Dataset:
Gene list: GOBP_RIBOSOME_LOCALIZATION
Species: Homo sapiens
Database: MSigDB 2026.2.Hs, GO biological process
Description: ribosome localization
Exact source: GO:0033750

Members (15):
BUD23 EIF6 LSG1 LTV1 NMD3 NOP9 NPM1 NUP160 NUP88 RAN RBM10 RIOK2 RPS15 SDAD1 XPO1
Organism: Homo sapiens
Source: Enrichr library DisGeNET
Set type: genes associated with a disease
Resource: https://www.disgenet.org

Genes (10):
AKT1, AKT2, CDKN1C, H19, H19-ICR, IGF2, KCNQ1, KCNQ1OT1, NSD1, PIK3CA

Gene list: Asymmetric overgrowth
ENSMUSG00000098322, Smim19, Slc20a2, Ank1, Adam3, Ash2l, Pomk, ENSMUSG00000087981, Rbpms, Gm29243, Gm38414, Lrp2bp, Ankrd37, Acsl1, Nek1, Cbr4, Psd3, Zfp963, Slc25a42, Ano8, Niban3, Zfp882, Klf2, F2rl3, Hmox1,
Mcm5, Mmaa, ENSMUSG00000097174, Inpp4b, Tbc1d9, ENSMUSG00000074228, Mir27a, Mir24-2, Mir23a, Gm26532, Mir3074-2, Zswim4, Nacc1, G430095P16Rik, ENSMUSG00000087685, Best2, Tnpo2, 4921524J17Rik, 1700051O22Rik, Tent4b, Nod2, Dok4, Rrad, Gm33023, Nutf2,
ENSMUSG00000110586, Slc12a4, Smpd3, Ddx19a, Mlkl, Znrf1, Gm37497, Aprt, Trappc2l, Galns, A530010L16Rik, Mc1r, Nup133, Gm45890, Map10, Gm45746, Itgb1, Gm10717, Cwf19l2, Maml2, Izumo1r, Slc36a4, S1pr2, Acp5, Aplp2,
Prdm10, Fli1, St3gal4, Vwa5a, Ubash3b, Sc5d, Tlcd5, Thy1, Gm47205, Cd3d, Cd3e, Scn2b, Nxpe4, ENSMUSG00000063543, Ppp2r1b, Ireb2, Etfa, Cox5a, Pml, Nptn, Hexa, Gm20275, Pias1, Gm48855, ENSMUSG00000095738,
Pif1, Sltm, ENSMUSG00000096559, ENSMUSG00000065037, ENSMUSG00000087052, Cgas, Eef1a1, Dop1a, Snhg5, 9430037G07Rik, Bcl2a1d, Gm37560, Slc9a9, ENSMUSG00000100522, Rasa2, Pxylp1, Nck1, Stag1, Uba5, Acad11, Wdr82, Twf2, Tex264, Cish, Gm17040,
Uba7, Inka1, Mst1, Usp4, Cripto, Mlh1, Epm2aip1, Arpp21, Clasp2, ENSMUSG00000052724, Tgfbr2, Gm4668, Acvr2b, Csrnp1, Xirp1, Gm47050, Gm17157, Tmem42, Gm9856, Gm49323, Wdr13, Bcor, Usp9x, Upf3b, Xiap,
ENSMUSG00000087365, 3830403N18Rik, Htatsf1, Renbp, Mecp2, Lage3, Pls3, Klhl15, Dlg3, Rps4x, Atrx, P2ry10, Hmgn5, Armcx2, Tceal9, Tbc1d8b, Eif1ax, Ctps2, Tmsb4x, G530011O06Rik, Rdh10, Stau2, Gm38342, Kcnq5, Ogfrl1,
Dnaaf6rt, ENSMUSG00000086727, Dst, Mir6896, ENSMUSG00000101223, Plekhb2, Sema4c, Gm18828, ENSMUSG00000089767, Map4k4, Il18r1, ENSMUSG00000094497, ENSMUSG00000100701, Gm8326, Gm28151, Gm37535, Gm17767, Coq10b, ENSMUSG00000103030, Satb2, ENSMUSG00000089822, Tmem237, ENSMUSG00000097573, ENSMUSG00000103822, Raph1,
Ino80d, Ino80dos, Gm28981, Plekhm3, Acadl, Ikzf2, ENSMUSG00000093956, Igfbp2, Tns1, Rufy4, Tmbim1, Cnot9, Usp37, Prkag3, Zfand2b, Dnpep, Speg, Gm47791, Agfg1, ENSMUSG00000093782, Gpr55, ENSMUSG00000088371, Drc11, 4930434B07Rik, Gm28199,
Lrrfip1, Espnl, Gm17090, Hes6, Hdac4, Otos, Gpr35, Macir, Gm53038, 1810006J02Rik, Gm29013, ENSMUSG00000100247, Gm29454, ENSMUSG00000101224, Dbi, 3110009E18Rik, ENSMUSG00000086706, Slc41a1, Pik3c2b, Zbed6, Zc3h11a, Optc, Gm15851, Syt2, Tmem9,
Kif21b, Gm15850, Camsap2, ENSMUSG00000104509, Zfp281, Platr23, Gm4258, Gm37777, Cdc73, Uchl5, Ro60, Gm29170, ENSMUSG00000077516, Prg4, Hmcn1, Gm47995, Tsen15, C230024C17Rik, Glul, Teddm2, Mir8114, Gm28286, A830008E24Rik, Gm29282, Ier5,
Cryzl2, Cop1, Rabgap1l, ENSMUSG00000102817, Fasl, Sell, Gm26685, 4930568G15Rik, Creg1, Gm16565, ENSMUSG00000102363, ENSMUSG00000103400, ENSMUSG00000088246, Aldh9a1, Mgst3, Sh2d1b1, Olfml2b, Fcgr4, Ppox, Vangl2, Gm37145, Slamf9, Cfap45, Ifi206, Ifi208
* * *
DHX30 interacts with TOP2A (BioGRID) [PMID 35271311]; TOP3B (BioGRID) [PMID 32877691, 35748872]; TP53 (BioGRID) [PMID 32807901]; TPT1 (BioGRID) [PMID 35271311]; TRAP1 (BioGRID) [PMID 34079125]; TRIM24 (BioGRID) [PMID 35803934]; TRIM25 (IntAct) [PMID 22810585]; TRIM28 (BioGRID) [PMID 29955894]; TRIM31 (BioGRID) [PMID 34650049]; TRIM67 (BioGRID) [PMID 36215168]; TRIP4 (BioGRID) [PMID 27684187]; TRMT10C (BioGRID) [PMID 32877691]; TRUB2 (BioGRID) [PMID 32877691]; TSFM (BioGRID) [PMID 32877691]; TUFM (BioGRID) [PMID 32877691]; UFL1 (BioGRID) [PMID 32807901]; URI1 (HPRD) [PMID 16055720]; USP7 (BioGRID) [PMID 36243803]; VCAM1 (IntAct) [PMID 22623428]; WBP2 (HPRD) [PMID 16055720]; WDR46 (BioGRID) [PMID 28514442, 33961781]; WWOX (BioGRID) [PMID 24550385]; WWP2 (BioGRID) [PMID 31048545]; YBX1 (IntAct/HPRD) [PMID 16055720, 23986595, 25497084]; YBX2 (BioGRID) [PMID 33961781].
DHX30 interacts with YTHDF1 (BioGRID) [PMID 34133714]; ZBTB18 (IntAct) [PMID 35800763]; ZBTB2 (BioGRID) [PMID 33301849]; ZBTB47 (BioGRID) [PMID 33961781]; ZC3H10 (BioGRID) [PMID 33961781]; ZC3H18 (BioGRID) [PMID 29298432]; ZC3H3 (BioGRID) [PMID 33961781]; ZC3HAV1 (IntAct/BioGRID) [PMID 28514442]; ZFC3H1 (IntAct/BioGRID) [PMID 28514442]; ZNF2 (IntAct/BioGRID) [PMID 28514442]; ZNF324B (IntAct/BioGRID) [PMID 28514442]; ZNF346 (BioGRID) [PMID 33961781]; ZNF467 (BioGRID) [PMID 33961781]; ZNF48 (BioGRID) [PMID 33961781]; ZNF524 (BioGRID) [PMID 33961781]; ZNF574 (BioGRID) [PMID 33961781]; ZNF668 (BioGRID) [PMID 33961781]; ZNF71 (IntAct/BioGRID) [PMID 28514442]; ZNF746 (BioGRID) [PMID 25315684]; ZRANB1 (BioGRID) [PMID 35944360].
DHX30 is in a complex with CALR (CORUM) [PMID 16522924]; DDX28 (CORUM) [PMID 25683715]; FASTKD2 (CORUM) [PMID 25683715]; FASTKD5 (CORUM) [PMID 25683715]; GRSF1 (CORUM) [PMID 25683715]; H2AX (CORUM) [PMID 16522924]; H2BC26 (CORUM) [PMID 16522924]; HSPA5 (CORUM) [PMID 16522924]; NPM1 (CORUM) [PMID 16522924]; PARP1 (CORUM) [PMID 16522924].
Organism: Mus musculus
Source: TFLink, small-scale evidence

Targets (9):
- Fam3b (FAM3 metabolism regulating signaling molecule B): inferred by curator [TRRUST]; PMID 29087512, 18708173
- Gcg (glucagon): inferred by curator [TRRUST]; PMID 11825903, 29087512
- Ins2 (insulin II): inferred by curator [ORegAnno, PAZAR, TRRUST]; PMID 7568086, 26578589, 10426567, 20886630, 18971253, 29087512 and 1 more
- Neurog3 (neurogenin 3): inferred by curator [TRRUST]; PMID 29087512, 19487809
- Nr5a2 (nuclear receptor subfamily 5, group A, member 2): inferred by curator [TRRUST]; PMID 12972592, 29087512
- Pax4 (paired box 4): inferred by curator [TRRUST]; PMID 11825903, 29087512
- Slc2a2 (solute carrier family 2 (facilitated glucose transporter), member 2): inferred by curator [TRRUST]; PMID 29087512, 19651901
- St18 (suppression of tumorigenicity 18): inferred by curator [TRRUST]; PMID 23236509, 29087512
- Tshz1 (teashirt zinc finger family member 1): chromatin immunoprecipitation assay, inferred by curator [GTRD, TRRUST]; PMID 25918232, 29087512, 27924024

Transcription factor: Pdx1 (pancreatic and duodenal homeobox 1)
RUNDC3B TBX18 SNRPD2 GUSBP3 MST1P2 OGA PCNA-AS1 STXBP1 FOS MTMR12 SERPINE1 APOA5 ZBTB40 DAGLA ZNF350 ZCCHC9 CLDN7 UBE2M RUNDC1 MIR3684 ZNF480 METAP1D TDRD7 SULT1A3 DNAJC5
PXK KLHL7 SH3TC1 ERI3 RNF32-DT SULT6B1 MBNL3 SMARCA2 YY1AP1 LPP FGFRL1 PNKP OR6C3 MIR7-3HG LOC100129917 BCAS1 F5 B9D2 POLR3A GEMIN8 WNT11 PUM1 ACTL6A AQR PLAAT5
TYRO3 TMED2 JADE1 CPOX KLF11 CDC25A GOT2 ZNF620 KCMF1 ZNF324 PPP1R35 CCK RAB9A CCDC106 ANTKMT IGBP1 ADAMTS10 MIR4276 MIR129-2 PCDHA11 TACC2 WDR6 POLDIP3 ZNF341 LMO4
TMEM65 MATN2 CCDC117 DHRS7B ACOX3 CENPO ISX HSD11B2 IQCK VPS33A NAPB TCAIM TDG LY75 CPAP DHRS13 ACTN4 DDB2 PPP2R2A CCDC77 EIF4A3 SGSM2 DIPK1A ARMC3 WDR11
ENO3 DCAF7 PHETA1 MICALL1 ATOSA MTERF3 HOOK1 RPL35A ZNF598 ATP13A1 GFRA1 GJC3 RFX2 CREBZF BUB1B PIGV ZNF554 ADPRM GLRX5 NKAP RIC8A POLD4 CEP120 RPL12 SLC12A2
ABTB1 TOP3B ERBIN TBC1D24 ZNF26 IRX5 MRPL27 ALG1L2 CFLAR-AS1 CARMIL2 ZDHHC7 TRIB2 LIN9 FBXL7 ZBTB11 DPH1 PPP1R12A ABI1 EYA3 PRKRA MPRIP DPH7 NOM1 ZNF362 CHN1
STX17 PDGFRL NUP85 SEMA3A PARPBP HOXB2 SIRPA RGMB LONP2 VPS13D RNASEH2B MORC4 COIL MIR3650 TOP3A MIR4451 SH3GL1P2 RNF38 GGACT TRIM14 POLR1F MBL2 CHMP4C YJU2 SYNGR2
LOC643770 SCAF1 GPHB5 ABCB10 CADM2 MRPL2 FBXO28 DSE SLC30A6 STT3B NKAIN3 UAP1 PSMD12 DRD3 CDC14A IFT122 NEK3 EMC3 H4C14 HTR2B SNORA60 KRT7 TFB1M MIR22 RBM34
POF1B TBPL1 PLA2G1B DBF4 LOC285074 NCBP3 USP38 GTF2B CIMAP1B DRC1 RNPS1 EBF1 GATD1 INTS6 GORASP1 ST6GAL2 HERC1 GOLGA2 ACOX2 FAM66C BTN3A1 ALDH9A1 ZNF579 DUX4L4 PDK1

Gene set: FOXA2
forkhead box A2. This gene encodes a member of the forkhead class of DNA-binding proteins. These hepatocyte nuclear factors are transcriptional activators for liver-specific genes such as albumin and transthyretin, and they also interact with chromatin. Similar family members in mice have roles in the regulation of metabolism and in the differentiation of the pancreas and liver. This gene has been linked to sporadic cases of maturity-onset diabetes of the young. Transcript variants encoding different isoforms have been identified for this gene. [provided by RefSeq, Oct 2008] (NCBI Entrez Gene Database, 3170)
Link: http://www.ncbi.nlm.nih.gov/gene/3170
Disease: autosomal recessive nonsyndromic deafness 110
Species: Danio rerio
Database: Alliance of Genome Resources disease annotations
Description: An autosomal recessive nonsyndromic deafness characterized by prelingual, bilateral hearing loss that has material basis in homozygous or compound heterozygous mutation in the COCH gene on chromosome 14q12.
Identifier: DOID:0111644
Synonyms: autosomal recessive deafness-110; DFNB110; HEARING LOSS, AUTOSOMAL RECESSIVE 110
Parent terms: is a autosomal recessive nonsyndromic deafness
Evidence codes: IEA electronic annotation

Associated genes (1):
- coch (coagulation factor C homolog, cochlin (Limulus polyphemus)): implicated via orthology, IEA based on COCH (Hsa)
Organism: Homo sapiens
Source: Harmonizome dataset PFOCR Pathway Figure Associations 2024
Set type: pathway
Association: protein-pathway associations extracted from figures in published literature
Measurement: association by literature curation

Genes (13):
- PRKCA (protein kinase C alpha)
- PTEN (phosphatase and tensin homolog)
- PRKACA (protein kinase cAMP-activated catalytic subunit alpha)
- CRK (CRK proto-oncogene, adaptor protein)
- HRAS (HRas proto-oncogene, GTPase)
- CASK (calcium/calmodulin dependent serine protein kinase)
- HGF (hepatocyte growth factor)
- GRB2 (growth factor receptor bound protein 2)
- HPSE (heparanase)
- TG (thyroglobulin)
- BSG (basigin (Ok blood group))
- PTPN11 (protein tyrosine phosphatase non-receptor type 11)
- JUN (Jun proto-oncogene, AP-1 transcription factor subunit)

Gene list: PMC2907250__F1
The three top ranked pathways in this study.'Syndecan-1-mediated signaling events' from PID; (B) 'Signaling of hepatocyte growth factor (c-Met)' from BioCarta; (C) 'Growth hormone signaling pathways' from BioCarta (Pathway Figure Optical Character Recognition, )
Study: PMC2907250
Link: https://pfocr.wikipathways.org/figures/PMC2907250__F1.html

What the exercise asks:
With the line holding "- St18 (suppression" as the first and the line holding "Gene set: FOXA2" as the last, please transcribe exactly the lines of the material above in that range and nothing else.

Task solution:
- St18 (suppression of tumorigenicity 18): inferred by curator [TRRUST]; PMID 23236509, 29087512
- Tshz1 (teashirt zinc finger family member 1): chromatin immunoprecipitation assay, inferred by curator [GTRD, TRRUST]; PMID 25918232, 29087512, 27924024

Transcription factor: Pdx1 (pancreatic and duodenal homeobox 1)
RUNDC3B TBX18 SNRPD2 GUSBP3 MST1P2 OGA PCNA-AS1 STXBP1 FOS MTMR12 SERPINE1 APOA5 ZBTB40 DAGLA ZNF350 ZCCHC9 CLDN7 UBE2M RUNDC1 MIR3684 ZNF480 METAP1D TDRD7 SULT1A3 DNAJC5
PXK KLHL7 SH3TC1 ERI3 RNF32-DT SULT6B1 MBNL3 SMARCA2 YY1AP1 LPP FGFRL1 PNKP OR6C3 MIR7-3HG LOC100129917 BCAS1 F5 B9D2 POLR3A GEMIN8 WNT11 PUM1 ACTL6A AQR PLAAT5
TYRO3 TMED2 JADE1 CPOX KLF11 CDC25A GOT2 ZNF620 KCMF1 ZNF324 PPP1R35 CCK RAB9A CCDC106 ANTKMT IGBP1 ADAMTS10 MIR4276 MIR129-2 PCDHA11 TACC2 WDR6 POLDIP3 ZNF341 LMO4
TMEM65 MATN2 CCDC117 DHRS7B ACOX3 CENPO ISX HSD11B2 IQCK VPS33A NAPB TCAIM TDG LY75 CPAP DHRS13 ACTN4 DDB2 PPP2R2A CCDC77 EIF4A3 SGSM2 DIPK1A ARMC3 WDR11
ENO3 DCAF7 PHETA1 MICALL1 ATOSA MTERF3 HOOK1 RPL35A ZNF598 ATP13A1 GFRA1 GJC3 RFX2 CREBZF BUB1B PIGV ZNF554 ADPRM GLRX5 NKAP RIC8A POLD4 CEP120 RPL12 SLC12A2
ABTB1 TOP3B ERBIN TBC1D24 ZNF26 IRX5 MRPL27 ALG1L2 CFLAR-AS1 CARMIL2 ZDHHC7 TRIB2 LIN9 FBXL7 ZBTB11 DPH1 PPP1R12A ABI1 EYA3 PRKRA MPRIP DPH7 NOM1 ZNF362 CHN1
STX17 PDGFRL NUP85 SEMA3A PARPBP HOXB2 SIRPA RGMB LONP2 VPS13D RNASEH2B MORC4 COIL MIR3650 TOP3A MIR4451 SH3GL1P2 RNF38 GGACT TRIM14 POLR1F MBL2 CHMP4C YJU2 SYNGR2
LOC643770 SCAF1 GPHB5 ABCB10 CADM2 MRPL2 FBXO28 DSE SLC30A6 STT3B NKAIN3 UAP1 PSMD12 DRD3 CDC14A IFT122 NEK3 EMC3 H4C14 HTR2B SNORA60 KRT7 TFB1M MIR22 RBM34
POF1B TBPL1 PLA2G1B DBF4 LOC285074 NCBP3 USP38 GTF2B CIMAP1B DRC1 RNPS1 EBF1 GATD1 INTS6 GORASP1 ST6GAL2 HERC1 GOLGA2 ACOX2 FAM66C BTN3A1 ALDH9A1 ZNF579 DUX4L4 PDK1

Gene set: FOXA2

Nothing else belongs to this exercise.